The United States is blessed with an abundance of biomass to serve these applications — but it is critical to know what kinds of biomass are available where, in what quantities on a sustainable basis and at what price. That is why a more comprehensive national biomass assessment is needed and why we should conduct biomass assessments at the state/regional level to ascertain the true variety of feedstocks available. These assessments need to consider the amount and kinds of wastes, including everything from food processing to prunings to manure to wastewater treatment facilities. Wastes must become resources.
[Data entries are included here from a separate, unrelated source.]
EC 1.1.1.98: (R)-2-hydroxy-fatty-acid dehydrogenase

Reaction catalysed:
- (R)-2-hydroxyoctadecanoate + NAD(+) = 2-oxooctadecanoate + NADH + H(+)
Other names: D-2-hydroxy fatty acid dehydrogenase
Class: Oxidoreductases (EC 1.-.-.-) > Acting on the CH-OH group of donors (EC 1.1.-.-) > With NAD(+) or NADP(+) as acceptor (EC 1.1.1.-)
Rhea reactions: (R)-2-hydroxyoctadecanoate + NAD(+) = 2-oxooctadecanoate + NADH + H(+) (RHEA:15949)
Atherosclerosis
Organism: Homo sapiens
Source: DisGeNet, disease

Members (54):
1. ABCA1, ABCG5, ADIPOQ, AGER, AGT, AHR, ALOX15, ALOX5, ALOX5AP, APOA4, APOE, CCL2, CCL3, CCL4, CETP, CNR2, CRP, CYBA, CYP27A1, ESR1, FASLG, GSTM1, HP, HRH1, HSPA1B, ICAM1, IFNG, IGF2, IL6, LDLR, LPA, LTA4H, MMP1, NOS2, NOS3, NPC1, PARP1, PLA2G2A, PLAT, PON1, PPARG, PTGS2, SERPINE1, SIRT1, SOCS3, SOD1, SOD2, STAT3, TLR4, TNF
2. TRPV1, TTPA, VCAM1, VEGFA
MNXR117723: 3-ketosteroid 9alpha-monooxygenase

Reaction: 9alpha-hydroxy-3-oxochol-4-en-22-oyl-CoA (MNXM15119) + 2 an oxidized ferredoxin [iron-sulfur] cluster (MNXM178) + H2O (WATER) = 2 a reduced ferredoxin [iron-sulfur] cluster (MNXM169) + 2 H(+) (MNXM1) + 3-oxochol-4-en-22-oyl-CoA (MNXM6835) + O2 (MNXM735438)
Mass and charge balanced.
EC numbers: 1.14.15.30 (3-ketosteroid 9alpha-monooxygenase)

The same reaction in each source database:
- MetaCyc RXN-12738: 3-oxo-23,24-bisnorchol-4-en-22-oyl-CoA + dioxygen + 2 a reduced ferredoxin [iron-sulfur] cluster + 2 H+ => 9alpha-hydroxy-androst-4-en-3-one-17-propanoyl-CoA + 2 an oxidized ferredoxin [iron-sulfur] cluster + H2O
MNXR184321: 2-alkyl-3-oxoalkanoate reductase

Reaction: H(+) + NADPH + (6Z,9Z,12Z,15Z)-3-oxo-2-[(2Z,5Z,8Z,11Z)-tetradeca-2,5,8,11-tetraen-1-yl]octadeca-6,9,12,15-tetraenoate = NADP(+) + (6Z,9Z,12Z,15Z)-3-hydroxy-2-[(2Z,5Z,8Z,11Z)-tetradeca-2,5,8,11-tetraen-1-yl]octadeca-6,9,12,15-tetraenoate
Mass and charge balanced.
Compounds:
- H(+) (MNXM1; mnx:PROTON), H, charge 1, SMILES [H+]
- NADPH (MNXM738702; chebi:57783), C21H26N7O17P3, charge -4, SMILES NC(=O)C1=CN([C@@H]2O[C@H](COP(=O)([O-])OP(=O)([O-])OC[C@H]3O[C@@H](N4C=NC5=C4N=CN=C5N)[C@H](OP(=O)([O-])[O-])[C@@H]3O)[C@@H](O)[C@H]2O)C=CC1
- (6Z,9Z,12Z,15Z)-3-oxo-2-[(2Z,5Z,8Z,11Z)-tetradeca-2,5,8,11-tetraen-1-yl]octadeca-6,9,12,15-tetraenoate (MNXM97561; metacycM:CPD-14241), C32H45O3, charge -1, SMILES CC/C=C\C/C=C\C/C=C\C/C=C\CCC(=O)[C@@H](C/C=C\C/C=C\C/C=C\C/C=C\CC)C(=O)[O-]
- NADP(+) (MNXM5; chebi:58349), C21H25N7O17P3, charge -3, SMILES NC(=O)C1=CC=C[N+]([C@@H]2O[C@H](COP(=O)([O-])OP(=O)([O-])OC[C@H]3O[C@@H](N4C=NC5=C4N=CN=C5N)[C@H](OP(=O)([O-])[O-])[C@@H]3O)[C@@H](O)[C@H]2O)=C1
- (6Z,9Z,12Z,15Z)-3-hydroxy-2-[(2Z,5Z,8Z,11Z)-tetradeca-2,5,8,11-tetraen-1-yl]octadeca-6,9,12,15-tetraenoate (MNXM818406; metacycM:CPD-19856), C32H47O3, charge -1, SMILES CC/C=C\C/C=C\C/C=C\C/C=C\CC[C@H](O)[C@@H](C/C=C\C/C=C\C/C=C\C/C=C\CC)C(=O)[O-]
EC numbers: 1.1.1.412 (2-alkyl-3-oxoalkanoate reductase)

The same reaction in each source database:
- MetaCyc RXN-18561: (6Z,9Z,12Z,15Z)-3-hydroxy-2-[(2Z,5Z,8Z,11Z)-tetradeca-2,5,8,11-tetraen-1-yl]octadeca-6,9,12,15-tetraenoate + NADP+ <= (6Z,9Z,12Z,15Z)-3-oxo-2-[(2Z,5Z,8Z,11Z)-tetradeca-2,5,8,11-tetraen-1-yl]octadeca-6,9,12,15-tetraenoate + NADPH + H+
- ModelSEED rxn41929: NADP + (6Z,9Z,12Z,15Z)-3-hydroxy-2-[(2Z,5Z,8Z,11Z)-tetradeca-2,5,8,11-tetraen-1-yl]octadeca-6,9,12,15-tetraenoate = NADPH + H+ + hentriaconta-3,6,9,12,19,22,25,28-octaene-16-one-15-oate
# HypR regulon

Organism: Shewanella halifaxensis HAW-EB4
Source: RegPrecise 3
Regulator type: Transcription factor
Regulation mode: activator (repressor)
Size: 14 genes in 11 operons
Method: comparative genomics reconstruction; positions are relative to the first gene's start codon

Regulated operons:
Operon COG2423
  Site: ATAGTATAAAAT at -32 (score 4.6)
  COG2423 (Shal_3252): Predicted ornithine cyclodeaminase, mu-crystallin homolog
Operon hypE2-hypO
  Sites: ATTGTATACGCA at 14 (score 3.9); ATTGTATACAAT at 95 (score 5.3)
  hypE2 (Shal_2554): Proline racemase /4-hydroxyproline epimerase (EC 5.1.1.8)
  hypO (Shal_2553): D-amino acid dehydrogenase (EC 1.4.99.1) family protein in hydroxy-L-proline catabolic cluster
Operon colA1
  Site: ATTGTATGCAAA at -5 (score 5.1)
  colA1 (Shal_3056): Microbial collagenase, secreted (EC 3.4.24.3)
Operon ampP
  Site: AAAGTATACACT at -77 (score 3.7)
  ampP (Shal_2548): Xaa-Pro aminopeptidase (EC 3.4.11.9)
Operon prdP
  Site: TTTGTATATTTT at -125 (score 3.6)
  prdP (Shal_0974): Proline dipeptidase
Operon colA2
  Site: ATTGTATTCAAT at -43 (score 4.7)
  colA2 (Shal_0031): Microbial collagenase, secreted (EC 3.4.24.3)
Operon colA3
  Site: ATTGTATAAATT at -170 (score 4.5)
  colA3 (Shal_2840): Microbial collagenase, secreted (EC 3.4.24.3)
Operon hypD-hypE-hypH
  Sites: ATTGTATACAAT at -146 (score 5.3); TGCGTATACAAT at -65 (score 3.9)
  hypD (Shal_2555): 1-pyrroline-4-hydroxy-2-carboxylate deaminase (EC 3.5.4.22)
  hypE (Shal_2556): Proline racemase / 4-hydroxyproline epimerase (EC 5.1.1.8)
  hypH (Shal_2557): Ketoglutarate semialdehyde dehydrogenase (EC 1.2.1.26) # hydroxy-L-proline-inducible
Operon putA
  Site: ATTGTATACAAA at -68 (score 5.4)
  putA (Shal_3585): Proline dehydrogenase (EC 1.5.99.8) (Proline oxidase) / Delta-1-pyrroline-5-carboxylate dehydrogenase (EC 1.5.1.12)
Operon pdtP
  Site: AATGTATAAAAT at -26 (score 4.5)
  pdtP (Shal_1895): Predicted proline dipeptide/tripeptide permease, MFS family
Operon hypR
  Site: CTTGTATAAATA at -29 (score 3.6)
  hypR (Shal_2558): Predicted regulator for proline and hydroxyproline utilization, GntR family

Biological process: Proline and 4-hydrohyproline utilization
Effector: Proline; 4-hydroxyproline
Regulator family: GntR/Others
Regulator locus tag: Shal_2558
Regulog: HypR - Shewanellaceae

We should use the onslaught of concern about biofuels to help ensure we get it right as we seek to implement sustainable pathways. But we should be careful not to throw the baby out with the bathwater, as some vested interests would like. Biofuels, and biomass more generally, are an important piece of the solution. That said, perhaps the most important thing we can do is to recognize that our societies will be better off the more energy efficient we are and develop a portfolio of solutions to reduce demand. Improving the efficiency of our vehicles, using biofuels with plug-in vehicles and greening the grid with distributed renewable energy can make the whole picture more manageable and more sustainable. Reducing travel demand through better community design and better mass transit options will also help. Let’s not forget that the land-use change represented by converting countless acres of agricultural land to sprawl every year also represents huge carbon releases. Who is accounting for that?